Listen up gardeners: the fate of a local, sustainable ecosystem may be in your own backyard.
According to Dr. Douglas Tallamy, professor and chair of Entomology and Wildlife Ecology at the University of Delaware, gardeners can be local environmental stewards. “Now, for the first time in history, gardening has taken on a role that transcends the needs of the gardener. Like it or not, gardeners have become important players in the management of our nation’s wildlife. It is now within the power of individual gardeners to do something that we all dream of doing: to ‘make a difference.’ In this case, the ‘difference’ will be to the future of biodiversity, to the native plants and animals of North America and the ecosystems that sustain them.”
So Dr.
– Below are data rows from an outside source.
One subsystem of KBase model GCF_001548055.1, a genome-scale metabolic model of Sulfurospirillum cavolei: 12 reactions and 6 genes.
The model file names no subsystems; reactions are grouped by the subsystem or pathway that their identifiers have in BiGG, VMH, KEGG or MetaCyc.

reaction | equation | compartment | EC | gene rule | PMID
dimethyallyl diphosphate:NADP+ oxidoreductase | NADPH + H+ + 1-Hydroxy-2-methyl-2-butenyl 4-diphosphate -> H2O + NADP + DMAPP | cytosol | 1.17.1.2 | UCH003_RS10295 | -
Dimethylallyl-diphosphate:isopentenyl-diphosphate | Isopentenyldiphosphate + DMAPP -> PPi + H+ + Geranyldiphosphate | cytosol | 2.5.1.1 | UCH003_RS02360 | -
Geranyl-diphosphate:isopentenyl-diphosphate geranyltrans-transferase | Isopentenyldiphosphate + Geranyldiphosphate -> PPi + H+ + Farnesyldiphosphate | cytosol | 2.5.1.10 | UCH003_RS02360 | -
Undecaprenyl diphosphate synthase | 8 Isopentenyldiphosphate + Farnesyldiphosphate <-> 8 PPi + 8 H+ + Bactoprenyl diphosphate | cytosol | 2.5.1.31 | UCH003_RS11135 | -
(2E,6E)-farnesyl-diphosphate:isopentenyl-diphosphate farnesyltranstransferase (adding 3 isopentenyl units) | 3 Isopentenyldiphosphate + Farnesyldiphosphate -> 3 PPi + 3 H+ + all-trans-Hexaprenyl diphosphate | cytosol | 2.5.1.83 | - | -
1-Deoxy-D-xylulose-5-phosphate isomeroreductase | NADP + 2-C-methyl-D-erythritol4-phosphate <-> NADPH + H+ + 1-deoxy-D-xylulose5-phosphate | cytosol | 1.1.1.267 | UCH003_RS00390 | -
1-hydroxy-2-methyl-2-(E)-butenyl 4-diphosphate reductase (dmpp) | NADH + H+ + 1-Hydroxy-2-methyl-2-butenyl 4-diphosphate -> H2O + NAD + DMAPP | cytosol | 1.17.1.2 | UCH003_RS10295 | -
isopentenyl-diphosphate:NAD+ oxidoreductase | NADH + H+ + 1-Hydroxy-2-methyl-2-butenyl 4-diphosphate -> H2O + NAD + Isopentenyldiphosphate | cytosol | 1.17.1.2 | UCH003_RS10295 | -
CTP: 2-C-Methyl-D-erythritol 4-phosphate cytidylyltransferase | CTP + 2-C-methyl-D-erythritol4-phosphate <-> PPi + 4--cytidine5-diphospho-2-C-methyl-D-erythritol | cytosol | 2.7.7.60 | UCH003_RS03560 | -
ATP:4-(Cytidine 5'-diphospho)-2-C-methyl-D-erythritol 2-phosphotransferase | ATP + 4--cytidine5-diphospho-2-C-methyl-D-erythritol <-> ADP + H+ + 2-phospho-4--cytidine5-diphospho-2-C-methyl-D-erythritol | cytosol | 2.7.1.148 | UCH003_RS04140 | -
2-Phospho-4-(cytidine 5'-diphospho)-2-C-methyl-D-erythritol CMP-lyase (cyclizing) | 2-phospho-4--cytidine5-diphospho-2-C-methyl-D-erythritol <-> CMP + 2-C-methyl-D-erythritol2-4-cyclodiphosphate | cytosol | 4.6.1.12 | UCH003_RS03560 | -
isopentenyl-diphosphate:NAD(P)+ oxidoreductase | NADPH + H+ + 1-Hydroxy-2-methyl-2-butenyl 4-diphosphate -> H2O + NADP + Isopentenyldiphosphate | cytosol | 1.17.1.2 | UCH003_RS10295 | -

Subsystem: Terpenoid backbone biosynthesis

Tallamy writes in his book, “Bringing Nature Home: How Native Plants Sustain Wildlife in Our Gardens.”
Furthermore, Tallamy tells us: “Unless we modify the places where we live, work, and play to meet not only our needs but the needs of other species as well, nearly all species of wildlife native to the United States will disappear forever. This is not speculation. It is a prediction backed by decades of research on species-area relationships by ecologists who know of what they speak. And the extinction of our plants and animals is not a scenario lost in the distant future. It is playing out across the country and the planet.”
The predictions of mass extinction are based on the assumption that the vast majority of plants and animals cannot co-exist with humans in the same place at the same time.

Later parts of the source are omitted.